ijo1366_netrxn_irreversible (dmccloskey/SBaaS): Glyoxylate Metabolism
Organism: Escherichia coli str. K-12 substr. MG1655
4 reactions and 4 genes.

reaction | equation | compartment | EC | gene rule | PMID
GLXCL: glyoxalate carboligase | 2 Glyoxylate + H+ → CO2 + 2-Hydroxy-3-oxopropanoate | cytoplasm | 4.1.1.47 | gcl | -
GLYCK: glycerate kinase | ATP + (R)-Glycerate → ADP + H+ + 3-Phospho-D-glycerate | cytoplasm | 2.7.1.31 | glxK | -
GLYCLTDx: Glycolate dehydrogenase (NAD) | Glyoxylate + H+ + NADH → Glycolate + NAD+ | cytoplasm | 1.1.1.26, 1.1.1.29, 1.1.1.79 | ghrB or ghrA | -
GLYCLTDy: Glycolate dehydrogenase (NADP) | Glyoxylate + NADPH + H+ → NADP+ + Glycolate | cytoplasm | 1.1.1.79 | ghrA or ghrB | -

Genes: gcl, glxK, ghrB, ghrA
Citrate cycle, first carbon oxidation, oxaloacetate => 2-oxoglutarate (module M00010, complete in this genome):
Step 1: Oxaloacetate + Acetyl-CoA => Citrate. Citrate + CoA <=> Acetyl-CoA + H2O + Oxaloacetate (R00351, EC 2.3.3.5). Catalysed by 2-methylcitrate synthase: EXV95_05110.
Step 2: Citrate => Isocitrate. Citrate <=> cis-Aconitate + H2O (R01325, EC 4.2.1.3). Catalysed by aconitate hydratase 2 / 2-methylisocitrate dehydratase: acnB (EXV95_00125). Then: Isocitrate <=> cis-Aconitate + H2O (R01900, EC 4.2.1.3). Catalysed by aconitate hydratase 2 / 2-methylisocitrate dehydratase: acnB. Alternatively: Citrate <=> Isocitrate (R01324, EC 4.2.1.3). Catalysed by aconitate hydratase 2 / 2-methylisocitrate dehydratase: acnB.
Step 3: Isocitrate => 2-Oxoglutarate. Reaction R01899 then R00268 or R00267 or R00709. No gene of this genome is placed on this step.

Arginine biosynthesis, glutamate => acetylcitrulline => arginine (module M00845, partly present):
Step 1: L-Glutamate => N-Acetyl-L-glutamate. Reaction R00259 (argJ), as in step 1 of module M00028.
Step 2: N-Acetyl-L-glutamate => N-Acetyl-L-glutamate 5-phosphate. Reaction R02649 (argB), as in step 2 of module M00028.
Step 3: N-Acetyl-L-glutamate 5-phosphate => N-Acetyl-L-glutamate 5-semialdehyde. Reaction R03443 (argC), as in step 3 of module M00028.
Step 4: N-Acetyl-L-glutamate 5-semialdehyde => N-Acetylornithine. Reaction R02283 (EXV95_23710), as in step 4 of module M00028.
Step 5: N-Acetylornithine + Carbamoyl phosphate => N-Acetyl-L-citrulline. Reaction R07245. No gene of this genome is placed on this step.
Step 6: N-Acetyl-L-citrulline => L-Citrulline. N-Acetyl-L-citrulline + H2O <=> Acetate + L-Citrulline (R09107, EC 3.5.1.16). Catalysed by acetylornithine deacetylase: argE.
Step 7: L-Citrulline + L-Aspartate => N-(L-Arginino)succinate. ATP + L-Citrulline + L-Aspartate <=> AMP + Diphosphate + N-(L-Arginino)succinate (R01954, EC 6.3.4.5). Catalysed by argininosuccinate synthase: argG (EXV95_06745).
Step 8: N-(L-Arginino)succinate => L-Arginine + Fumarate. Reaction R01086. No gene of this genome is placed on this step.

Methionine biosynthesis, aspartate => homoserine => methionine (module M00017, partly present):
Step 1: L-Aspartate => 4-Phospho-L-aspartate. Reaction R00480 (EXV95_04205), as in step 1 of module M00016.
Step 2: 4-Phospho-L-aspartate => L-Aspartate 4-semialdehyde. Reaction R02291 (asd), as in step 2 of module M00016.
Step 3: L-Aspartate 4-semialdehyde => L-Homoserine. Reaction R01773 or R01775. No gene of this genome is placed on this step.
Step 4: L-Homoserine => O-Succinyl-L-homoserine. Succinyl-CoA + L-Homoserine <=> CoA + O-Succinyl-L-homoserine (R01777, EC 2.3.1.46). Catalysed by homoserine O-acetyltransferase/O-succinyltransferase: EXV95_16235.
Step 5: O-Succinyl-L-homoserine => L-Cystathionine. Reaction R03260. No gene of this genome is placed on this step.
Step 6: From the product of step 3: L-Homoserine => O-Phospho-L-homoserine. ATP + L-Homoserine <=> ADP + O-Phospho-L-homoserine (R01771, EC 2.7.1.39). Catalysed by homoserine kinase type II: EXV95_10050.
Step 7: O-Phospho-L-homoserine => L-Cystathionine. Reaction R13363. No gene of this genome is placed on this step.
Step 8: L-Cystathionine => L-Homocysteine. Reaction R01286. No gene of this genome is placed on this step.
Step 9: L-Homocysteine => L-Methionine. 5-Methyltetrahydropteroyltri-L-glutamate + L-Homocysteine <=> Tetrahydropteroyltri-L-glutamate + L-Methionine (R04405, EC 2.1.1.14). Catalysed by 5-methyltetrahydropteroyltriglutamate--homocysteine methyltransferase: metE (EXV95_05220).
1196162.3 (emmamglass/PATHGENN): Fatty Acid Degradation
Organism: Listeria monocytogenes serotype 4b str. 10-0809
3 reactions and 5 genes.
The model file names no subsystems; reactions are grouped by the subsystem or pathway that their identifiers have in BiGG, VMH, KEGG or MetaCyc.

- 2 Acetyl-CoA <=> Acetoacetyl-CoA + CoA in the cytosol. Acetyl-Coa C-Acyltransferase, Putative / 3-Ketoacyl-Coa Thiolase, Putative (EC 2.3.1.9), encoded by lmf:LMOf2365_1433.
- 1-Alcohol + NAD <=> RCHO + NADH + H+ in the cytosol. primary_alcohol:NAD+ oxidoreductase (EC 1.1.1.1, 1.1.1.71), encoded by lmf:LMOf2365_1656 or btw:BF38_4662 or reh:H16_B1699.
- Crotonyl-CoA + H2O <=> (S)-3-Hydroxybutyryl-CoA in the cytosol. Probable Enoyl-Coa Hydratase/Isomerase (EC 4.2.1.-, 4.2.1.17, 4.2.1.55), encoded by dex:HWD60_13890.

The task:
Reproduce, please, the lines of the material from its first line down to the line containing "reaction | equation", keeping both ends and nothing beyond them.

Reply:
ijo1366_netrxn_irreversible (dmccloskey/SBaaS): Glyoxylate Metabolism
Organism: Escherichia coli str. K-12 substr. MG1655
4 reactions and 4 genes.

reaction | equation | compartment | EC | gene rule | PMID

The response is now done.